With the line containing "21. Glycine betaine" as the start and the line containing "H2O [cytosol] + ATP [cytosol] + Gly-Tyr" as the end, transcribe that span of the entries below exactly, including both.

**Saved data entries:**
○ ○ ○ ○ ○ ○ ○
## Reaction sequence 2
1) L-Aspartate => 4-Phospho-L-aspartate. ATP + L-Aspartate <=> ADP + 4-Phospho-L-aspartate (R00480, EC 2.7.2.4). Catalysed by aspartate kinase: BV401_22020.
2) 4-Phospho-L-aspartate => L-Aspartate 4-semialdehyde. L-Aspartate 4-semialdehyde + Orthophosphate + NADP+ <=> 4-Phospho-L-aspartate + NADPH + H+ (R02291, EC 1.2.1.11). Catalysed by aspartate-semialdehyde dehydrogenase: BV401_16785, BV401_22015.
3) L-Aspartate 4-semialdehyde => (2S,4S)-4-Hydroxy-2,3,4,5-tetrahydrodipicolinate. L-Aspartate 4-semialdehyde + Pyruvate <=> (2S,4S)-4-Hydroxy-2,3,4,5-tetrahydrodipicolinate + H2O (R10147, EC 4.3.3.7). Catalysed by 4-hydroxy-tetrahydrodipicolinate synthase: BV401_00860, BV401_03025, BV401_12685, BV401_32195, BV401_35525.
4) (2S,4S)-4-Hydroxy-2,3,4,5-tetrahydrodipicolinate => 2,3,4,5-Tetrahydrodipicolinate. 2,3,4,5-Tetrahydrodipicolinate + NAD+ + H2O <=> (2S,4S)-4-Hydroxy-2,3,4,5-tetrahydrodipicolinate + NADH + H+ (R04198, EC 1.17.1.8). Catalysed by 4-hydroxy-tetrahydrodipicolinate reductase: BV401_32170. Alternatively: 2,3,4,5-Tetrahydrodipicolinate + NADP+ + H2O <=> (2S,4S)-4-Hydroxy-2,3,4,5-tetrahydrodipicolinate + NADPH + H+ (R04199, EC 1.17.1.8). Catalysed by 4-hydroxy-tetrahydrodipicolinate reductase: BV401_32170.
5) 2,3,4,5-Tetrahydrodipicolinate => N-Succinyl-2-L-amino-6-oxoheptanedioate. Succinyl-CoA + 2,3,4,5-Tetrahydrodipicolinate + H2O <=> CoA + N-Succinyl-2-L-amino-6-oxoheptanedioate (R04365, EC 2.3.1.117). Catalysed by 2,3,4,5-tetrahydropyridine-2,6-dicarboxylate N-succinyltransferase: BV401_12780.
6) N-Succinyl-2-L-amino-6-oxoheptanedioate => N-Succinyl-LL-2,6-diaminoheptanedioate. N-Succinyl-LL-2,6-diaminoheptanedioate + 2-Oxoglutarate <=> N-Succinyl-2-L-amino-6-oxoheptanedioate + L-Glutamate (R04475, EC 2.6.1.17). Catalysed by acetylornithine/N-succinyldiaminopimelate aminotransferase: BV401_36025; N-succinyldiaminopimelate aminotransferase: BV401_24210.
7) N-Succinyl-LL-2,6-diaminoheptanedioate => LL-2,6-Diaminoheptanedioate. N-Succinyl-LL-2,6-diaminoheptanedioate + H2O <=> Succinate + LL-2,6-Diaminoheptanedioate (R02734, EC 3.5.1.18). Catalysed by succinyl-diaminopimelate desuccinylase: BV401_29280.
8) LL-2,6-Diaminoheptanedioate <=> meso-2,6-Diaminoheptanedioate (R02735, EC 5.1.1.7). Catalysed by diaminopimelate epimerase: BV401_28685, BV401_32435.
9) meso-2,6-Diaminoheptanedioate => L-Lysine. meso-2,6-Diaminoheptanedioate <=> L-Lysine + CO2 (R00451, EC 4.1.1.20). Catalysed by diaminopimelate decarboxylase: BV401_11815, BV401_19380, BV401_30320, BV401_35315.

## Reaction sequence 3
1) 5-Phospho-alpha-D-ribose 1-diphosphate => 1-(5-Phospho-D-ribosyl)-ATP. 1-(5-Phospho-D-ribosyl)-ATP + Diphosphate <=> ATP + 5-Phospho-alpha-D-ribose 1-diphosphate (R01071, EC 2.4.2.17). Catalysed by ATP phosphoribosyltransferase: BV401_36835.
2) 1-(5-Phospho-D-ribosyl)-ATP => Phosphoribosyl-AMP. 1-(5-Phospho-D-ribosyl)-ATP + H2O <=> Phosphoribosyl-AMP + Diphosphate (R04035, EC 3.6.1.31). Catalysed by phosphoribosyl-ATP pyrophosphohydrolase: BV401_36830.
3) Phosphoribosyl-AMP => 5-(5-Phospho-D-ribosylaminoformimino)-1-(5-phosphoribosyl)-imidazole-4-carboxamide. Phosphoribosyl-AMP + H2O <=> 5-(5-Phospho-D-ribosylaminoformimino)-1-(5-phosphoribosyl)-imidazole-4-carboxamide (R04037, EC 3.5.4.19). Catalysed by phosphoribosyl-AMP cyclohydrolase: BV401_13325.
4) 5-(5-Phospho-D-ribosylaminoformimino)-1-(5-phosphoribosyl)-imidazole-4-carboxamide <=> N-(5'-Phospho-D-1'-ribulosylformimino)-5-amino-1-(5''-phospho-D-ribosyl)-4-imidazolecarboxamide (R04640, EC 5.3.1.16). Catalysed by phosphoribosyl isomerase A: BV401_13390.
5) N-(5'-Phospho-D-1'-ribulosylformimino)-5-amino-1-(5''-phospho-D-ribosyl)-4-imidazolecarboxamide => D-erythro-1-(Imidazol-4-yl)glycerol 3-phosphate. N-(5'-Phospho-D-1'-ribulosylformimino)-5-amino-1-(5''-phospho-D-ribosyl)-4-imidazolecarboxamide + L-Glutamine <=> D-erythro-1-(Imidazol-4-yl)glycerol 3-phosphate + 1-(5'-Phosphoribosyl)-5-amino-4-imidazolecarboxamide + L-Glutamate (R04558, EC 4.3.2.10). Catalysed by imidazole glycerol-phosphate synthase subunit HisF: BV401_13380; imidazole glycerol-phosphate synthase subunit HisH: BV401_13395.
6) D-erythro-1-(Imidazol-4-yl)glycerol 3-phosphate => 3-(Imidazol-4-yl)-2-oxopropyl phosphate. D-erythro-1-(Imidazol-4-yl)glycerol 3-phosphate <=> 3-(Imidazol-4-yl)-2-oxopropyl phosphate + H2O (R03457, EC 4.2.1.19). Catalysed by imidazoleglycerol-phosphate dehydratase: BV401_13400.
7) 3-(Imidazol-4-yl)-2-oxopropyl phosphate => L-Histidinol phosphate. L-Histidinol phosphate + 2-Oxoglutarate <=> 3-(Imidazol-4-yl)-2-oxopropyl phosphate + L-Glutamate (R03243, EC 2.6.1.9). Catalysed by histidinol-phosphate aminotransferase: BV401_01175, BV401_03755, BV401_04860, BV401_12560, BV401_13405, BV401_22805.
8) L-Histidinol phosphate => L-Histidinol. L-Histidinol phosphate + H2O <=> L-Histidinol + Orthophosphate (R03013, EC 3.1.3.15). Catalysed by histidinol-phosphatase: BV401_29640.
9) L-Histidinol => L-Histidinal. L-Histidinol + NAD+ <=> L-Histidinal + NADH + H+ (R03012, EC 1.1.1.23). Catalysed by histidinol dehydrogenase: BV401_13410.
10) L-Histidinal => L-Histidine. L-Histidinal + H2O + NAD+ <=> L-Histidine + NADH + H+ (R01163, EC 1.1.1.23). Catalysed by histidinol dehydrogenase: BV401_13410.

## Reaction sequence 4
1) Glycerone phosphate <=> D-Glyceraldehyde 3-phosphate. D-Glyceraldehyde 3-phosphate <=> Glycerone phosphate (R01015, EC 5.3.1.1). Catalysed by triosephosphate isomerase (TIM): BV401_12910, BV401_27730.
2) D-Glyceraldehyde 3-phosphate <=> 3-Phospho-D-glyceroyl phosphate. D-Glyceraldehyde 3-phosphate + Orthophosphate + NAD+ <=> 3-Phospho-D-glyceroyl phosphate + NADH + H+ (R01061, EC 1.2.1.12). Catalysed by glyceraldehyde 3-phosphate dehydrogenase (phosphorylating): BV401_03775, BV401_12920.
3) 3-Phospho-D-glyceroyl phosphate <=> 3-Phospho-D-glycerate. ATP + 3-Phospho-D-glycerate <=> ADP + 3-Phospho-D-glyceroyl phosphate (R01512, EC 2.7.2.3). Catalysed by phosphoglycerate kinase: BV401_12915.
4) 3-Phospho-D-glycerate <=> 2-Phospho-D-glycerate. 2-Phospho-D-glycerate <=> 3-Phospho-D-glycerate (R01518, EC 5.4.2.11). Catalysed by 2,3-bisphosphoglycerate-dependent phosphoglycerate mutase: BV401_21035.
5) 2-Phospho-D-glycerate <=> Phosphoenolpyruvate. 2-Phospho-D-glycerate <=> Phosphoenolpyruvate + H2O (R00658, EC 4.2.1.11). Catalysed by enolase 1/2/3: BV401_19525.
6) Phosphoenolpyruvate => Pyruvate. ATP + Pyruvate <=> ADP + Phosphoenolpyruvate (R00200, EC 2.7.1.40). Catalysed by pyruvate kinase: BV401_13180, BV401_30655.

## Reaction sequence 5
1) L-Aspartate => 4-Phospho-L-aspartate. Reaction R00480 (BV401_22020), as in step 1 of reaction sequence 2.
2) 4-Phospho-L-aspartate => L-Aspartate 4-semialdehyde. Reaction R02291 (BV401_16785, BV401_22015), as in step 2 of reaction sequence 2.
3) L-Aspartate 4-semialdehyde => L-Homoserine. L-Homoserine + NAD+ <=> L-Aspartate 4-semialdehyde + NADH + H+ (R01773, EC 1.1.1.3). Catalysed by homoserine dehydrogenase: BV401_20270, BV401_30325. Alternatively: L-Homoserine + NADP+ <=> L-Aspartate 4-semialdehyde + NADPH + H+ (R01775, EC 1.1.1.3). Catalysed by homoserine dehydrogenase: BV401_20270, BV401_30325.
4) L-Homoserine => O-Phospho-L-homoserine. ATP + L-Homoserine <=> ADP + O-Phospho-L-homoserine (R01771, EC 2.7.1.39). Catalysed by homoserine kinase: BV401_30335.
5) O-Phospho-L-homoserine => L-Threonine. O-Phospho-L-homoserine + H2O <=> L-Threonine + Orthophosphate (R01466, EC 4.2.3.1). Catalysed by threonine synthase: BV401_01225, BV401_14230, BV401_20800, BV401_30330.

## Reaction sequence 6
1) L-Glutamate => N-Acetyl-L-glutamate. Acetyl-CoA + L-Glutamate <=> CoA + N-Acetyl-L-glutamate (R00259, EC 2.3.1.1). Catalysed by amino-acid N-acetyltransferase: BV401_21225; glutamate N-acetyltransferase / amino-acid N-acetyltransferase: BV401_36015; N-acetylglutamate synthase: BV401_29255.
2) N-Acetyl-L-glutamate => N-Acetyl-L-glutamate 5-phosphate. ATP + N-Acetyl-L-glutamate <=> ADP + N-Acetyl-L-glutamate 5-phosphate (R02649, EC 2.7.2.8). Catalysed by acetylglutamate kinase: BV401_36020.
3) N-Acetyl-L-glutamate 5-phosphate => N-Acetyl-L-glutamate 5-semialdehyde. N-Acetyl-L-glutamate 5-semialdehyde + Orthophosphate + NADP+ <=> N-Acetyl-L-glutamate 5-phosphate + NADPH + H+ (R03443, EC 1.2.1.38). Catalysed by N-acetyl-gamma-glutamyl-phosphate reductase: BV401_36010.
4) N-Acetyl-L-glutamate 5-semialdehyde => N-Acetylornithine. N-Acetylornithine + 2-Oxoglutarate <=> N-Acetyl-L-glutamate 5-semialdehyde + L-Glutamate (R02283, EC 2.6.1.11). Catalysed by acetylornithine/N-succinyldiaminopimelate aminotransferase: BV401_36025.
5) N-Acetylornithine => L-Ornithine. N-Acetylornithine + L-Glutamate <=> L-Ornithine + N-Acetyl-L-glutamate (R02282, EC 2.3.1.35). Catalysed by glutamate N-acetyltransferase / amino-acid N-acetyltransferase: BV401_36015.
19. iron (III) dicitrate transport via ABC system (rxn05557_c0)
   H2O [cytosol] + ATP [cytosol] + 2 Citrate [extracellular space] + fe3 [extracellular space] => ADP [cytosol] + Phosphate [cytosol] + H+ [cytosol] + 2 Citrate [cytosol] + fe3 [cytosol]
   Genes: bin22.fa_assembly.RAST.CDS.1984_mRNA and bin22.fa_assembly.RAST.CDS.1984

20. Maltose-ABC transport (rxn05170_c0), EC 3.6.3.18, 3.6.3.19
   H2O [cytosol] + ATP [cytosol] + Maltose [extracellular space] => ADP [cytosol] + Phosphate [cytosol] + H+ [cytosol] + Maltose [cytosol]
   Genes: bin22.fa_assembly.RAST.CDS.836_mRNA and bin22.fa_assembly.RAST.CDS.2044_mRNA and bin22.fa_assembly.RAST.CDS.836 and bin22.fa_assembly.RAST.CDS.2044

21. Glycine betaine transport via ABC system (rxn05181_c0), EC 3.A.1.12.-
   H2O [cytosol] + ATP [cytosol] + BET [extracellular space] => ADP [cytosol] + Phosphate [cytosol] + H+ [cytosol] + BET [cytosol]
   Genes: bin22.fa_assembly.RAST.CDS.556_mRNA and bin22.fa_assembly.RAST.CDS.1423 and bin22.fa_assembly.RAST.CDS.556 and bin22.fa_assembly.RAST.CDS.1423_mRNA

22. Glycine betaine transport via proton symport, reversible (rxn05579_c0), EC 2.A.1.6.-
   H+ [extracellular space] + BET [extracellular space] <=> H+ [cytosol] + BET [cytosol]
   Genes: bin22.fa_assembly.RAST.CDS.2015 and bin22.fa_assembly.RAST.CDS.2015_mRNA

23. Gly-Try ABC transporters (rxn12851_c0), EC 3.A.1.5.-
   H2O [cytosol] + ATP [cytosol] + Gly-Tyr [extracellular space] => ADP [cytosol] + Phosphate [cytosol] + H+ [cytosol] + Gly-Tyr [cytosol]
   Genes: bin22.fa_assembly.RAST.CDS.1817 and bin22.fa_assembly.RAST.CDS.1817_mRNA and bin22.fa_assembly.RAST.CDS.1946_mRNA and bin22.fa_assembly.RAST.CDS.1946

24. nonpolar-amino-acid-transporting ATPase (rxn05165_c0), EC 3.6.3.22
   H2O [cytosol] + ATP [cytosol] + L-Proline [extracellular space] => ADP [cytosol] + Phosphate [cytosol] + H+ [cytosol] + L-Proline [cytosol]
   Genes: bin22.fa_assembly.RAST.CDS.556_mRNA and bin22.fa_assembly.RAST.CDS.1423 and bin22.fa_assembly.RAST.CDS.556 and bin22.fa_assembly.RAST.CDS.1423_mRNA

25. L-methionine S-oxide transport via ABC system (rxn05613_c0)
   H2O [cytosol] + ATP [cytosol] + L-Methionine S-oxide [extracellular space] => ADP [cytosol] + Phosphate [cytosol] + H+ [cytosol] + L-Methionine S-oxide [cytosol]
   Genes: bin22.fa_assembly.RAST.CDS.2102_mRNA and bin22.fa_assembly.RAST.CDS.2102 and bin22.fa_assembly.RAST.CDS.2104 and bin22.fa_assembly.RAST.CDS.2104_mRNA

26. oligopeptide-transporting ATPase (rxn05544_c0), EC 3.6.3.23
   H2O [cytosol] + ATP [cytosol] + Ala-Leu [extracellular space] => ADP [cytosol] + Phosphate [cytosol] + H+ [cytosol] + Ala-Leu [cytosol]
   Genes: bin22.fa_assembly.RAST.CDS.1817 and bin22.fa_assembly.RAST.CDS.1817_mRNA and bin22.fa_assembly.RAST.CDS.1946_mRNA and bin22.fa_assembly.RAST.CDS.1946

27. oligopeptide-transporting ATPase (rxn05537_c0), EC 3.6.3.23
   H2O [cytosol] + ATP [cytosol] + gly-asp-L [extracellular space] => ADP [cytosol] + Phosphate [cytosol] + H+ [cytosol] + gly-asp-L [cytosol]
   Genes: bin22.fa_assembly.RAST.CDS.1817 and bin22.fa_assembly.RAST.CDS.1817_mRNA and bin22.fa_assembly.RAST.CDS.1946_mRNA and bin22.fa_assembly.RAST.CDS.1946

28. Fe(III)dicitrate-ABC transport (rxn05189_c0), EC 3.6.3.34
   H2O [cytosol] + ATP [cytosol] + Fe(III)dicitrate [extracellular space] => ADP [cytosol] + Phosphate [cytosol] + H+ [cytosol] + Fe(III)dicitrate [cytosol]
   Genes: bin22.fa_assembly.RAST.CDS.1984_mRNA and bin22.fa_assembly.RAST.CDS.1984

29. phosphate transport in/out via three Na+ symporter (rxn05313_c0), EC 2.A.58.-.-
   Phosphate [extracellular space] + 3 Na+ [extracellular space] => Phosphate [cytosol] + 3 Na+ [cytosol]
   Genes: bin22.fa_assembly.RAST.CDS.1281 and bin22.fa_assembly.RAST.CDS.1281_mRNA

30. Dipeptide transport via ABC system (gly-pro-L) (rxn05538_c0), EC 3.A.1.5.-
   H2O [cytosol] + ATP [cytosol] + gly-pro-L [extracellular space] => ADP [cytosol] + Phosphate [cytosol] + H+ [cytosol] + gly-pro-L [cytosol]
   Genes: bin22.fa_assembly.RAST.CDS.1817 and bin22.fa_assembly.RAST.CDS.1817_mRNA and bin22.fa_assembly.RAST.CDS.1946_mRNA and bin22.fa_assembly.RAST.CDS.1946
A KEGG organism pathway
Organism: Desulforamulus ferrireducens (Prokaryotes > Bacteria > Clostridia > Desulforamulus)

## Reaction sequence 1
Step 1: Sulfate => Adenylyl sulfate. ATP + Sulfate <=> Diphosphate + Adenylyl sulfate (R00529, EC 2.7.7.4). Catalysed by sulfate adenylyltransferase: B0537_03645.
Step 2: Adenylyl sulfate => Sulfite. AMP + Sulfite + FAD <=> Adenylyl sulfate + FADH2 (R08553, EC 1.8.99.2). Catalysed by adenylylsulfate reductase, subunit A: B0537_03655; adenylylsulfate reductase, subunit B: B0537_03650.
Step 3: Sulfite => Protein-trisulfide. Protein-trisulfide + NAD+ + 3 H2O <=> Protein dithiol + Sulfite + NADH + H+ (R00861, EC 1.8.1.22). Catalysed by dissimilatory sulfite reductase alpha subunit: B0537_15845; dissimilatory sulfite reductase beta subunit: B0537_15840.
Step 4: Protein-trisulfide => Hydrogen sulfide. Hydrogen sulfide + Protein dithiol + 2 p-Benzoquinone <=> Protein-trisulfide + 2 Hydroquinone (R13227, EC 1.8.5.10). Catalysed by [DsrC]-trisulfide reductase subunit M: B0537_15905; [DsrC]-trisulfide reductase subunit K: B0537_15900.

## Further reactions
- Hydrogen sulfide => L-Cysteine. O-Acetyl-L-serine + Hydrogen sulfide <=> L-Cysteine + Acetate (R00897, EC 2.5.1.47). Catalysed by cysteine synthase: B0537_06505, B0537_14285.

This pathway is Sulfur cycle - Desulforamulus ferrireducens.
KEGG pathway dfg01320
Class: Pathway map

## Modules complete in this genome
- Cysteine biosynthesis, serine => cysteine (M00021)
Lysophospholipase L2 (2-acylglycerophosphoethanolamine, n-C14:1) | 2-Acyl-sn-glycero-3-phosphoethanolamine (n-C14:1) + H2O => sn-Glycero-3-phosphoethanolamine + H+ + tetradecenoate (n-C14:1) | cytosol | 3.1.1.5 | g.1488.peg.3153 | -
Lysophospholipase L2 (2-acylglycerophosphoethanolamine, n-C16:0) | 2-Acyl-sn-glycero-3-phosphoethanolamine (n-C16:0) + H2O => sn-Glycero-3-phosphoethanolamine + H+ + Hexadecanoate (n-C16:0) | cytosol | 3.1.1.5 | g.1488.peg.3153 | -
Lysophospholipase L2 (2-acylglycerophosphoethanolamine, n-C16:1) | 2-Acyl-sn-glycero-3-phosphoethanolamine (n-C16:1) + H2O => sn-Glycero-3-phosphoethanolamine + H+ + Hexadecenoate (n-C16:1) | cytosol | 3.1.1.5 | g.1488.peg.3153 | -
Lysophospholipase L2 (2-acylglycerophosphoethanolamine, n-C18:0) | 2-Acyl-sn-glycero-3-phosphoethanolamine (n-C18:0) + H2O => sn-Glycero-3-phosphoethanolamine + H+ + octadecanoate (n-C18:0) | cytosol | 3.1.1.5 | g.1488.peg.3153 | -
Lysophospholipase L2 (2-acylglycerophosphoethanolamine, n-C18:1) | 2-Acyl-sn-glycero-3-phosphoethanolamine (n-C18:1) + H2O => sn-Glycero-3-phosphoethanolamine + H+ + octadecenoate (n-C18:1) | cytosol | 3.1.1.5 | g.1488.peg.3153 | -
Lysophospholipase L2 (2-acylglycerophosphoglycerol, n-C12:0) | 2-Acyl-sn-glycero-3-phosphoglycerol (n-C12:0) + H2O => laurate + Glycerophosphoglycerol + H+ | cytosol | 3.1.1.5 | g.1488.peg.3153 | -
Lysophospholipase L2 (2-acylglycerophosphoglycerol, n-C14:0) | 2-Acyl-sn-glycero-3-phosphoglycerol (n-C14:0) + H2O => Glycerophosphoglycerol + H+ + tetradecanoate (n-C14:0) | cytosol | 3.1.1.5 | g.1488.peg.3153 | -
Lysophospholipase L2 (2-acylglycerophosphoglycerol, n-C14:1) | 2-Acyl-sn-glycero-3-phosphoglycerol (n-C14:1) + H2O => Glycerophosphoglycerol + H+ + tetradecenoate (n-C14:1) | cytosol | 3.1.1.5 | g.1488.peg.3153 | -
Lysophospholipase L2 (2-acylglycerophosphoglycerol, n-C16:0) | 2-Acyl-sn-glycero-3-phosphoglycerol (n-C16:0) + H2O => Glycerophosphoglycerol + H+ + Hexadecanoate (n-C16:0) | cytosol | 3.1.1.5 | g.1488.peg.3153 | -
Lysophospholipase L2 (2-acylglycerophosphoglycerol, n-C16:1) | 2-Acyl-sn-glycero-3-phosphoglycerol (n-C16:1) + H2O => Glycerophosphoglycerol + H+ + Hexadecenoate (n-C16:1) | cytosol | 3.1.1.5 | g.1488.peg.3153 | -
Lysophospholipase L2 (2-acylglycerophosphoglycerol, n-C18:0) | 2-Acyl-sn-glycero-3-phosphoglycerol (n-C18:0) + H2O => Glycerophosphoglycerol + H+ + octadecanoate (n-C18:0) | cytosol | 3.1.1.5 | g.1488.peg.3153 | -
Lysophospholipase L2 (2-acylglycerophosphoglycerol, n-C18:1) | 2-Acyl-sn-glycero-3-phosphoglycerol (n-C18:1) + H2O => Glycerophosphoglycerol + H+ + octadecenoate (n-C18:1) | cytosol | 3.1.1.5 | g.1488.peg.3153 | -
Phosphoethanolamine Cytidyltransferase | CTP + O-phosphonatoethanaminium(1-) + H+ => CDP-ethanolamine(1-) + Diphosphate | cytosol | 2.7.7.14 | g.1488.peg.2152 | -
○ ○ ○ ○ ○ ○ ○
**WRITTEN SOLUTION:**
21. Glycine betaine transport via ABC system (rxn05181_c0), EC 3.A.1.12.-
   H2O [cytosol] + ATP [cytosol] + BET [extracellular space] => ADP [cytosol] + Phosphate [cytosol] + H+ [cytosol] + BET [cytosol]
   Genes: bin22.fa_assembly.RAST.CDS.556_mRNA and bin22.fa_assembly.RAST.CDS.1423 and bin22.fa_assembly.RAST.CDS.556 and bin22.fa_assembly.RAST.CDS.1423_mRNA

22. Glycine betaine transport via proton symport, reversible (rxn05579_c0), EC 2.A.1.6.-
   H+ [extracellular space] + BET [extracellular space] <=> H+ [cytosol] + BET [cytosol]
   Genes: bin22.fa_assembly.RAST.CDS.2015 and bin22.fa_assembly.RAST.CDS.2015_mRNA

23. Gly-Try ABC transporters (rxn12851_c0), EC 3.A.1.5.-
   H2O [cytosol] + ATP [cytosol] + Gly-Tyr [extracellular space] => ADP [cytosol] + Phosphate [cytosol] + H+ [cytosol] + Gly-Tyr [cytosol]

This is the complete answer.